(Stored dataset items)

Predicted complex ERCC6L-EYA1-EYA2-EYA3 and others
Organism: Homo sapiens
Complex Portal accession: CPX-11178

Components:
EYA2 (Protein phosphatase EYA2, UniProt O00167)
ERCC6L (DNA excision repair protein ERCC-6-like, UniProt Q2NKX8)
EYA1 (Protein phosphatase EYA1, UniProt Q99502)
EYA3 (Protein phosphatase EYA3, UniProt Q99504)
SIX2 (Homeobox protein SIX2, UniProt Q9NPC8)

hu.MAP: huMAP3_08280.1
Evidence: machine learning method evidence used in automatic assertion (ECO:0008004)
L-cysteine degradation IV

Organism: Rosa multiflora
Source: RmultifloraCyc enzyme list, placed on PMN pathways by enzyme name (computationally predicted pathway/genome database)

Identifier: PWY-8452
Pathway class: L-cysteine Degradation
Evidence in the reference record: experimental

Steps:
1. L-cysteine + an unsulfurated [sulfur carrier] => L-alanine + a sulfurated [sulfur carrier] (EC 2.8.1.7; RXN-12588)
   enzyme: cysteine desulfurase, encoded by RMU_SC0013927.1_G000001, RMU_SC0000332.1_G000011, RMU_SC0000982.1_G000069, RMU_SC0007380.1_G000008, RMU_SC0007380.1_G000015, RMU_SC0007503.1_G000014, RMU_SC0001940.1_G000003, RMU_SC0007681.1_G000009, RMU_CO8104836.1_G000001, RMU_SC0003459.1_G000017, RMU_SC0012764.1_G000010

Genes (11): RMU_SC0013927.1_G000001, RMU_SC0000332.1_G000011, RMU_SC0000982.1_G000069, RMU_SC0007380.1_G000008, RMU_SC0007380.1_G000015, RMU_SC0007503.1_G000014, RMU_SC0001940.1_G000003, RMU_SC0007681.1_G000009, RMU_CO8104836.1_G000001, RMU_SC0003459.1_G000017, RMU_SC0012764.1_G000010
Organism: Beta vulgaris
Source: MapMan bin assignment (PLAZA 5.0)

Scaffold component A (1):
EL10Ac6g14447

Regulatory component B (2):
EL10Ac2g03915 EL10Ac9g21105

Regulatory component B1 (3):
EL10Ac2g02543, EL10Ac6g13420, EL10Ac7g16666

Regulatory component B2 (2):
EL10Ac4g09037 EL10Ac3g06572

Catalytic component C (2):
EL10Ac4g10357, EL10Ac6g13084

MapMan bin: Protein modification > phosphorylation > protein serine/threonine phosphatase superfamily > PPP Fe-Zn-dependent phosphatase families > PP2A-class  phosphatase complexes
Identifier: 18.4.25.1.2
Parent terms: is a Protein modification > phosphorylation > protein serine/threonine phosphatase superfamily > PPP Fe-Zn-dependent phosphatase families
Child terms with annotated genes: Protein modification > phosphorylation > protein serine/threonine phosphatase superfamily > PPP Fe-Zn-dependent phosphatase families > PP2A-class  phosphatase complexes > scaffold component A (1); Protein modification > phosphorylation > protein serine/threonine phosphatase superfamily > PPP Fe-Zn-dependent phosphatase families > PP2A-class  phosphatase complexes > regulatory component B (2); Protein modification > phosphorylation > protein serine/threonine phosphatase superfamily > PPP Fe-Zn-dependent phosphatase families > PP2A-class  phosphatase complexes > regulatory component B1 (3); Protein modification > phosphorylation > protein serine/threonine phosphatase superfamily > PPP Fe-Zn-dependent phosphatase families > PP2A-class  phosphatase complexes > regulatory component B2 (2); Protein modification > phosphorylation > protein serine/threonine phosphatase superfamily > PPP Fe-Zn-dependent phosphatase families > PP2A-class  phosphatase complexes > catalytic component C (2)
Organism: Sus scrofa

Inferred computationally, by protein orthology, from the curated human pathway; names of forms and residue numbers follow that pathway's proteins.

Steps in order:

(1) The TRTK-12 fragment of F-actin capping protein alpha binds the AGER ligand S100B
Inputs: F-actin capping protein alpha protein fragment TRTK-12 + S100B homodimer
Outputs: F-actin capping protein fragment TRTK12:S100B homodimer
Takes place in: extracellular region
Where:
  F-actin capping protein alpha protein fragment TRTK-12 = any of CAPZA1(265-276), CAPZA2(265-276)
  S100B homodimer = complex of 2 S100B
  F-actin capping protein fragment TRTK12:S100B homodimer = complex of F-actin capping protein alpha protein fragment TRTK-12, S100B homodimer
Evidence (PubMed): 7540176, 12470955, 10399917
Next: step 2

(2) Advanced glycosylation end product-specific receptor (AGER/RAGE) is a multiligand receptor
Inputs: A0A8W4FET6 [plasma membrane] + AGER ligands [extracellular region]
Outputs: AGER ligands:AGER [plasma membrane]
Where:
  AGER ligands = any of AGE adducts:Peptide, S100A12 dimer, S100B homodimer, HMGB1, Homologues of APP(672-713), Homologues of APP(672-711)
  AGE adducts:Peptide = complex of Peptide, AGE adducts
  AGE adducts = any of NECML, N(6)-(1-carboxyethyl)-L-lysine
  NECML = N(6)-carboxymethyl-L-lysine
  S100A12 dimer = complex of 2 Homologues of S100A12
  Homologues of S100A12 = any of S100A12
  Homologues of APP(672-713) = any of APP(672-713)
  Homologues of APP(672-711) = any of APP(672-711)
  AGER ligands:AGER = complex of A0A8W4FET6, AGER ligands
Evidence (PubMed): 16133426, 8672512, 8751438, 19672558, 10531386, 10399917, 7592757

Members (7): A0A8W4FET6, APP, CAPZA1, CAPZA2, HMGB1, S100A12, S100B

Pathway: Advanced glycosylation endproduct receptor signaling
Reactome R-SSC-879415

Parent pathway: Innate Immune System

Evidence (PubMed): 16133426, 8672512, 8751438, 11723063, 10531386, 10399917, 15173891, 7592757
## Further reactions
- Uroporphyrinogen I => Coproporphyrinogen I. Uroporphyrinogen I <=> Coproporphyrinogen I + 4 CO2 (R04972, EC 4.1.1.37). Catalysed by uroporphyrinogen decarboxylase: HEME1, 130762713, 130789515, 130792335.
- Protoporphyrin => Magnesium protoporphyrin. ATP + Protoporphyrin + Magnesium cation + H2O <=> ADP + Orthophosphate + Magnesium protoporphyrin + 2 H+ (R03877, EC 6.6.1.1). Catalysed by magnesium chelatase subunit H: 130781800, 130784381; magnesium chelatase subunit D: ALB1 (130767887); magnesium chelatase subunit I: 130752301, 130759818, 130759823.
- Magnesium protoporphyrin => Magnesium protoporphyrin monomethyl ester. S-Adenosyl-L-methionine + Magnesium protoporphyrin <=> S-Adenosyl-L-homocysteine + Magnesium protoporphyrin monomethyl ester (R04237, EC 2.1.1.11). Catalysed by magnesium-protoporphyrin O-methyltransferase: 130750549, CHLM (130766971).
- Magnesium protoporphyrin monomethyl ester => 13(1)-Hydroxy-magnesium-protoporphyrin IX 13-monomethyl ester. Magnesium protoporphyrin monomethyl ester + NADPH + H+ + Oxygen <=> 13(1)-Hydroxy-magnesium-protoporphyrin IX 13-monomethyl ester + NADP+ + H2O (R06265, EC 1.14.13.81). Catalysed by magnesium-protoporphyrin IX monomethyl ester (oxidative) cyclase: 130751723, 130772566, 130772754.
- 13(1)-Hydroxy-magnesium-protoporphyrin IX 13-monomethyl ester => 13(1)-Oxo-magnesium-protoporphyrin IX 13-monomethyl ester. 13(1)-Hydroxy-magnesium-protoporphyrin IX 13-monomethyl ester + NADPH + H+ + Oxygen <=> 13(1)-Oxo-magnesium-protoporphyrin IX 13-monomethyl ester + NADP+ + 2 H2O (R06266, EC 1.14.13.81). Catalysed by magnesium-protoporphyrin IX monomethyl ester (oxidative) cyclase: 130751723, 130772566, 130772754.
- 13(1)-Oxo-magnesium-protoporphyrin IX 13-monomethyl ester => Divinylprotochlorophyllide. 13(1)-Oxo-magnesium-protoporphyrin IX 13-monomethyl ester + NADPH + H+ + Oxygen <=> Divinylprotochlorophyllide + NADP+ + 2 H2O (R06267, EC 1.14.13.81). Catalysed by magnesium-protoporphyrin IX monomethyl ester (oxidative) cyclase: 130751723, 130772566, 130772754.
- Protochlorophyllide => Chlorophyllide. Chlorophyllide + NADP+ <=> Protochlorophyllide + NADPH + H+ (R03845, EC 1.3.1.33). Catalysed by protochlorophyllide reductase: 130751373, 130754575, 130762827, 130789318.
- Chlorophyllide => Chlorophyll a. Chlorophyllide + Phytyl diphosphate <=> Chlorophyll a + Diphosphate (R06284, EC 2.5.1.62). Catalysed by chlorophyll/bacteriochlorophyll a synthase: 130773083, G4 (130782421), 130794251.
- Chlorophyll a => Chlorophyllide. Chlorophyll a + H2O <=> Chlorophyllide + Phytol (R05618, EC 3.1.1.14). Catalysed by chlorophyllase: 130750838, 130756700, 130771133.
- Chlorophyllide => 7(1)-Hydroxychlorophyllide a. Chlorophyllide + Oxygen + NADPH + H+ <=> 7(1)-Hydroxychlorophyllide a + H2O + NADP+ (R08203, EC 1.14.13.122). Catalysed by chlorophyllide a oxygenase: CH1 (130776371).
- 7(1)-Hydroxychlorophyllide a => Chlorophyllide b. 7(1)-Hydroxychlorophyllide a + Oxygen + NADPH + H+ <=> Chlorophyllide b + 2 H2O + NADP+ (R08204, EC 1.14.13.122). Catalysed by chlorophyllide a oxygenase: CH1.
- Chlorophyllide b => 7(1)-Hydroxychlorophyllide a. 7(1)-Hydroxychlorophyllide a + NAD+ <=> Chlorophyllide b + NADH + H+ (R08914, EC 1.1.1.294). Catalysed by chlorophyll(ide) b reductase: 130757614, NOL (130782894), 130789029.
- Chlorophyllide => Pheophorbide a. Chlorophyllide + 2 H+ <=> Pheophorbide a + Magnesium cation (R09033, EC 4.99.1.10). Catalysed by magnesium dechelatase: 130753041, 130758024, 130758687, 130765283, 130776665, 130793708.
- Pheophorbide a => Red chlorophyll catabolite. Pheophorbide a + 2 Reduced ferredoxin + 2 H+ + Oxygen <=> Red chlorophyll catabolite + 2 Oxidized ferredoxin (R08921, EC 1.14.15.17). Catalysed by pheophorbide a oxygenase: 130770116, 130781441.
- Red chlorophyll catabolite => Primary fluorescent chlorophyll catabolite. Primary fluorescent chlorophyll catabolite + 2 Oxidized ferredoxin <=> Red chlorophyll catabolite + 2 Reduced ferredoxin + 2 H+ (R09032, EC 1.3.7.12). Catalysed by red chlorophyll catabolite reductase: ACD2 (130785388).
- Bacteriochlorophyllide b => Geranylgeranyl bacteriochlorophyllide b. Bacteriochlorophyllide b + Geranylgeranyl diphosphate <=> Geranylgeranyl bacteriochlorophyllide b + Diphosphate (R11517, EC 2.5.1.133). Catalysed by chlorophyll/bacteriochlorophyll a synthase: 130773083, G4, 130794251.
- Geranylgeranyl bacteriochlorophyllide b => Bacteriochlorophyll b. Geranylgeranyl bacteriochlorophyllide b + 3 NADPH + 3 H+ <=> Bacteriochlorophyll b + 3 NADP+ (R11518, EC 1.3.1.111). Catalysed by geranylgeranyl diphosphate/geranylgeranyl-bacteriochlorophyllide a reductase: 130754337, 130761079, 130761128.
- Bacteriochlorophyllide a => Geranylgeranyl bacteriochlorophyllide a. Geranylgeranyl diphosphate + Bacteriochlorophyllide a <=> Geranylgeranyl bacteriochlorophyllide a + Diphosphate (R11514, EC 2.5.1.133). Catalysed by chlorophyll/bacteriochlorophyll a synthase: 130773083, G4, 130794251.
- Geranylgeranyl bacteriochlorophyllide a => Bacteriochlorophyll a. Bacteriochlorophyll a + 3 NADP+ <=> Geranylgeranyl bacteriochlorophyllide a + 3 NADPH + 3 H+ (R11226, EC 1.3.1.111). Catalysed by geranylgeranyl diphosphate/geranylgeranyl-bacteriochlorophyllide a reductase: 130754337, 130761079, 130761128.
- Chlorophyllide b => 7(1)-Hydroxychlorophyllide a. 7(1)-Hydroxychlorophyllide a + NADP+ <=> Chlorophyllide b + NADPH + H+ (R08915, EC 1.1.1.294). Catalysed by chlorophyll(ide) b reductase: 130757614, NOL, 130789029.
- Chlorophyllide b => Chlorophyll b. Chlorophyllide b + Phytyl diphosphate <=> Chlorophyll b + Diphosphate (R09067, EC 2.5.1.62). Catalysed by chlorophyll/bacteriochlorophyll a synthase: 130773083, G4, 130794251.
- Chlorophyll b => Chlorophyllide b. Chlorophyll b + H2O <=> Chlorophyllide b + Phytol (R09068, EC 3.1.1.14). Catalysed by chlorophyllase: 130750838, 130756700, 130771133.
- Chlorophyll b => 7(1)-Hydroxychlorophyll a. 7(1)-Hydroxychlorophyll a + NAD+ <=> Chlorophyll b + NADH + H+ (R09069, EC 1.1.1.294). Catalysed by chlorophyll(ide) b reductase: 130757614, NOL, 130789029.
- 7(1)-Hydroxychlorophyll a => Chlorophyll a. 7(1)-Hydroxychlorophyll a + 2 Reduced ferredoxin + 2 H+ <=> Chlorophyll a + 2 Oxidized ferredoxin + H2O (R09071, EC 1.17.7.2). Catalysed by 7-hydroxymethyl chlorophyll a reductase: HCAR (130783616).
- Chlorophyll a => Pheophytin a. Chlorophyll a + 2 H+ <=> Pheophytin a + Magnesium cation (R08584, EC 4.99.1.10). Catalysed by magnesium dechelatase: 130753041, 130758024, 130758687, 130765283, 130776665, 130793708.
- Chlorophyll b => 7(1)-Hydroxychlorophyll a. 7(1)-Hydroxychlorophyll a + NADP+ <=> Chlorophyll b + NADPH + H+ (R09070, EC 1.1.1.294). Catalysed by chlorophyll(ide) b reductase: 130757614, NOL, 130789029.
- Divinylprotochlorophyllide => Divinyl chlorophyllide a. Divinyl chlorophyllide a + NADP+ <=> Divinylprotochlorophyllide + NADPH + H+ (R06286, EC 1.3.1.33). Catalysed by protochlorophyllide reductase: 130751373, 130754575, 130762827, 130789318.
- Divinyl chlorophyllide a => Chlorophyllide. Divinyl chlorophyllide a + NADPH + H+ <=> Chlorophyllide + NADP+ (R06272, EC 1.3.1.75). Catalysed by divinyl chlorophyllide a 8-vinyl-reductase: 130764692, 130775127.
- Divinylprotochlorophyllide => Protochlorophyllide. Divinylprotochlorophyllide + NADPH + H+ <=> Protochlorophyllide + NADP+ (R06896, EC 1.3.1.75). Catalysed by divinyl chlorophyllide a 8-vinyl-reductase: 130764692, 130775127.
- Fe2+ => Fe3+. Oxygen + 4 Fe2+ + 4 H+ <=> 4 Fe3+ + 2 H2O (R00078, EC 1.16.3.1). Catalysed by ferritin heavy chain: 130764329, 130773668, FER1 (130775012), 130792497, 130794325, 130794946; frataxin: 130761413, 130791063.
- Biliverdin => (3Z)-Phytochromobilin. (3Z)-Phytochromobilin + 2 Oxidized ferredoxin <=> Biliverdin + 2 Reduced ferredoxin (R03678, EC 1.3.7.4). Catalysed by phytochromobilin:ferredoxin oxidoreductase: HY2 (130770127).
- Heme => Heme O. Heme + H2O + trans,trans-Farnesyl diphosphate <=> Heme O + Diphosphate (R07411, EC 2.5.1.141). Catalysed by heme o synthase: 130774694, 130780830, 130792752, 130792778.
- Heme O => Heme A. Heme O + H2O + 2 Acceptor <=> Heme A + 2 Reduced acceptor (R07412, EC 1.17.99.9). Catalysed by heme a synthase: COX15 (130790449).
- Heme => Biliverdin + Fe2+. Heme + 6 Reduced ferredoxin + 3 Oxygen + 6 H+ <=> Biliverdin + Fe2+ + CO + 6 Oxidized ferredoxin + 3 H2O (R11579, EC 1.14.15.20). Catalysed by heme oxygenase (biliverdin-producing, ferredoxin): 130771946, 130790994.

*Work task*
Stop after the line containing "1. L-cysteine +": print exactly the lines from the start of the entries above up to it, that line included.

*Exercise solution*
Predicted complex ERCC6L-EYA1-EYA2-EYA3 and others
Organism: Homo sapiens
Complex Portal accession: CPX-11178

Components:
EYA2 (Protein phosphatase EYA2, UniProt O00167)
ERCC6L (DNA excision repair protein ERCC-6-like, UniProt Q2NKX8)
EYA1 (Protein phosphatase EYA1, UniProt Q99502)
EYA3 (Protein phosphatase EYA3, UniProt Q99504)
SIX2 (Homeobox protein SIX2, UniProt Q9NPC8)

hu.MAP: huMAP3_08280.1
Evidence: machine learning method evidence used in automatic assertion (ECO:0008004)
L-cysteine degradation IV

Organism: Rosa multiflora
Source: RmultifloraCyc enzyme list, placed on PMN pathways by enzyme name (computationally predicted pathway/genome database)

Identifier: PWY-8452
Pathway class: L-cysteine Degradation
Evidence in the reference record: experimental

Steps:
1. L-cysteine + an unsulfurated [sulfur carrier] => L-alanine + a sulfurated [sulfur carrier] (EC 2.8.1.7; RXN-12588)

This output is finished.